***** Data provided *****

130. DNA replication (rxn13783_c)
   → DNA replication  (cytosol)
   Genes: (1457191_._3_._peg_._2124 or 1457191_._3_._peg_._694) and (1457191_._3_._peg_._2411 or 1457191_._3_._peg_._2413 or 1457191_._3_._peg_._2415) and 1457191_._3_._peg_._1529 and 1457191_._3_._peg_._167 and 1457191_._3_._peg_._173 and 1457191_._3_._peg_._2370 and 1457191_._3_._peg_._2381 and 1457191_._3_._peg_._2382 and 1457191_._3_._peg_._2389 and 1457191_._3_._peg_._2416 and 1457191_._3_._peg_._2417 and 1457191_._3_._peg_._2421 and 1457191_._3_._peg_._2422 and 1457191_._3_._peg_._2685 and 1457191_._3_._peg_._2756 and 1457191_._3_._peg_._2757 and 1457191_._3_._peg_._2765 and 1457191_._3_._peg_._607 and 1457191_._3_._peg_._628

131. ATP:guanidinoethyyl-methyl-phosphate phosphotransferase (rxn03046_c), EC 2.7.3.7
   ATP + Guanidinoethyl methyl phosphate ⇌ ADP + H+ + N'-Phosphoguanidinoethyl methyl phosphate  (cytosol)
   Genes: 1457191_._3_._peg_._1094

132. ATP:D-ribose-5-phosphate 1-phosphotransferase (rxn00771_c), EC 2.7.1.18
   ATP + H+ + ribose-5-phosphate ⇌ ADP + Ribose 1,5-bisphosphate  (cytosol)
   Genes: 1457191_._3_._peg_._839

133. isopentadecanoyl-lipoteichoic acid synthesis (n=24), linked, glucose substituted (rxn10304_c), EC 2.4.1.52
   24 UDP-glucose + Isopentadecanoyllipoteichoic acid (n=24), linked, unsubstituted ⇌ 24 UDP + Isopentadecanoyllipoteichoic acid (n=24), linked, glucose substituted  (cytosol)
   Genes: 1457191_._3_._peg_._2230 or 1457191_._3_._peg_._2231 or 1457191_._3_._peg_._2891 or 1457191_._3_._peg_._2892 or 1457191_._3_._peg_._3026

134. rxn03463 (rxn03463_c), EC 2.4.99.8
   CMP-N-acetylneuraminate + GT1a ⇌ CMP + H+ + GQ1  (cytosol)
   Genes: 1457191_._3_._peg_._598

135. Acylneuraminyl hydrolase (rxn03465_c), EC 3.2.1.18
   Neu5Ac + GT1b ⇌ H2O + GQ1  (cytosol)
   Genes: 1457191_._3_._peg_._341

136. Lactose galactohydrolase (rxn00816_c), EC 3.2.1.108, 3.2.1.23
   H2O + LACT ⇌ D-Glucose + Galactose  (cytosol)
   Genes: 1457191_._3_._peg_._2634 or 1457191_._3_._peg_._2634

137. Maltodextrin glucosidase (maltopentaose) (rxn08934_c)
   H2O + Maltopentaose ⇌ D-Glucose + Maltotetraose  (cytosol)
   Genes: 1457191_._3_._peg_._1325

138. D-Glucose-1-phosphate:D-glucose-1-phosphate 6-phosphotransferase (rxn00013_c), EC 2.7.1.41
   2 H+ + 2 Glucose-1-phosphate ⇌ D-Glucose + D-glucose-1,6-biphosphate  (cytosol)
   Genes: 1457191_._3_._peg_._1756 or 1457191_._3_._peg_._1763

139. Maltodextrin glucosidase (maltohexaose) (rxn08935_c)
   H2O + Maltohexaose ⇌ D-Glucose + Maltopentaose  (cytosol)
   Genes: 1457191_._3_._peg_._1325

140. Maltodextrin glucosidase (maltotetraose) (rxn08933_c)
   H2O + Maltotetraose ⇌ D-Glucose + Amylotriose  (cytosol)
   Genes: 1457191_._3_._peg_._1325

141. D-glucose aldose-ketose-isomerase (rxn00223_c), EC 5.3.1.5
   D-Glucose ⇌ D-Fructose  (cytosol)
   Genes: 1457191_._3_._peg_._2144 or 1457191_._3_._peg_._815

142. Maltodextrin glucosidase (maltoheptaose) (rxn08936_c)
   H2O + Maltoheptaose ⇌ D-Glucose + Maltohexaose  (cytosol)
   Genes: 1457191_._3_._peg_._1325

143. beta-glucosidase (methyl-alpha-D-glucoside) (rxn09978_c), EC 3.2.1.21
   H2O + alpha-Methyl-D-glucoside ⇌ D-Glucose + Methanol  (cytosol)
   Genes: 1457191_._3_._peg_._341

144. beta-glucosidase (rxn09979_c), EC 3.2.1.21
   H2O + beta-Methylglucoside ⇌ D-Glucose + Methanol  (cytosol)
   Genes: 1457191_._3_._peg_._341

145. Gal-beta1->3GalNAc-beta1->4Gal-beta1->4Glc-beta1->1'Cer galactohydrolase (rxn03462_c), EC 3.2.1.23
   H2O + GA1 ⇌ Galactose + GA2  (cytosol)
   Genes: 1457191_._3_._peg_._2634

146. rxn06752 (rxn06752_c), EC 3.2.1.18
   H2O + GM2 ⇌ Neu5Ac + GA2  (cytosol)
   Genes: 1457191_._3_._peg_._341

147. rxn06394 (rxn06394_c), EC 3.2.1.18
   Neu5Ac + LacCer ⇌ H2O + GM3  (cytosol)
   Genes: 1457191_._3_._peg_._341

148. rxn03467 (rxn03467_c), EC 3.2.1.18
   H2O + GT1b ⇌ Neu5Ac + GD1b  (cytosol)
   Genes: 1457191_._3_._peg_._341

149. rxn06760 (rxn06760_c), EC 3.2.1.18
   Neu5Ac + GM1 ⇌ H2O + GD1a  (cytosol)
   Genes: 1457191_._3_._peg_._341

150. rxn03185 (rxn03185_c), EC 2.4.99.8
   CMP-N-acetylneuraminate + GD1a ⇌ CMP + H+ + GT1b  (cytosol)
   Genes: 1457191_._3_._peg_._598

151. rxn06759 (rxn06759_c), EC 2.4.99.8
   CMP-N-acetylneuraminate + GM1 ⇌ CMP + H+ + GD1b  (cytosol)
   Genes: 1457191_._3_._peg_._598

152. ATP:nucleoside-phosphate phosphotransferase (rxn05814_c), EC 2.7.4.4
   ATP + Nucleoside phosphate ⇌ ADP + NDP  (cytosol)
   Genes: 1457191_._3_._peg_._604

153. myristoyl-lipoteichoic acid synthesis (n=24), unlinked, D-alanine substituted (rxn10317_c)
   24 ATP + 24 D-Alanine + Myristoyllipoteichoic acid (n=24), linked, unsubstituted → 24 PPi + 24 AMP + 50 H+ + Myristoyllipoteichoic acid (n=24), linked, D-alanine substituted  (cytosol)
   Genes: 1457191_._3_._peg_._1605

*****

_What the exercise asks_. In the entries above, find each line with the word "substituted" and show it.

_Solution_.
133. isopentadecanoyl-lipoteichoic acid synthesis (n=24), linked, glucose substituted (rxn10304_c), EC 2.4.1.52
   24 UDP-glucose + Isopentadecanoyllipoteichoic acid (n=24), linked, unsubstituted ⇌ 24 UDP + Isopentadecanoyllipoteichoic acid (n=24), linked, glucose substituted  (cytosol)
153. myristoyl-lipoteichoic acid synthesis (n=24), unlinked, D-alanine substituted (rxn10317_c)
   24 ATP + 24 D-Alanine + Myristoyllipoteichoic acid (n=24), linked, unsubstituted → 24 PPi + 24 AMP + 50 H+ + Myristoyllipoteichoic acid (n=24), linked, D-alanine substituted  (cytosol)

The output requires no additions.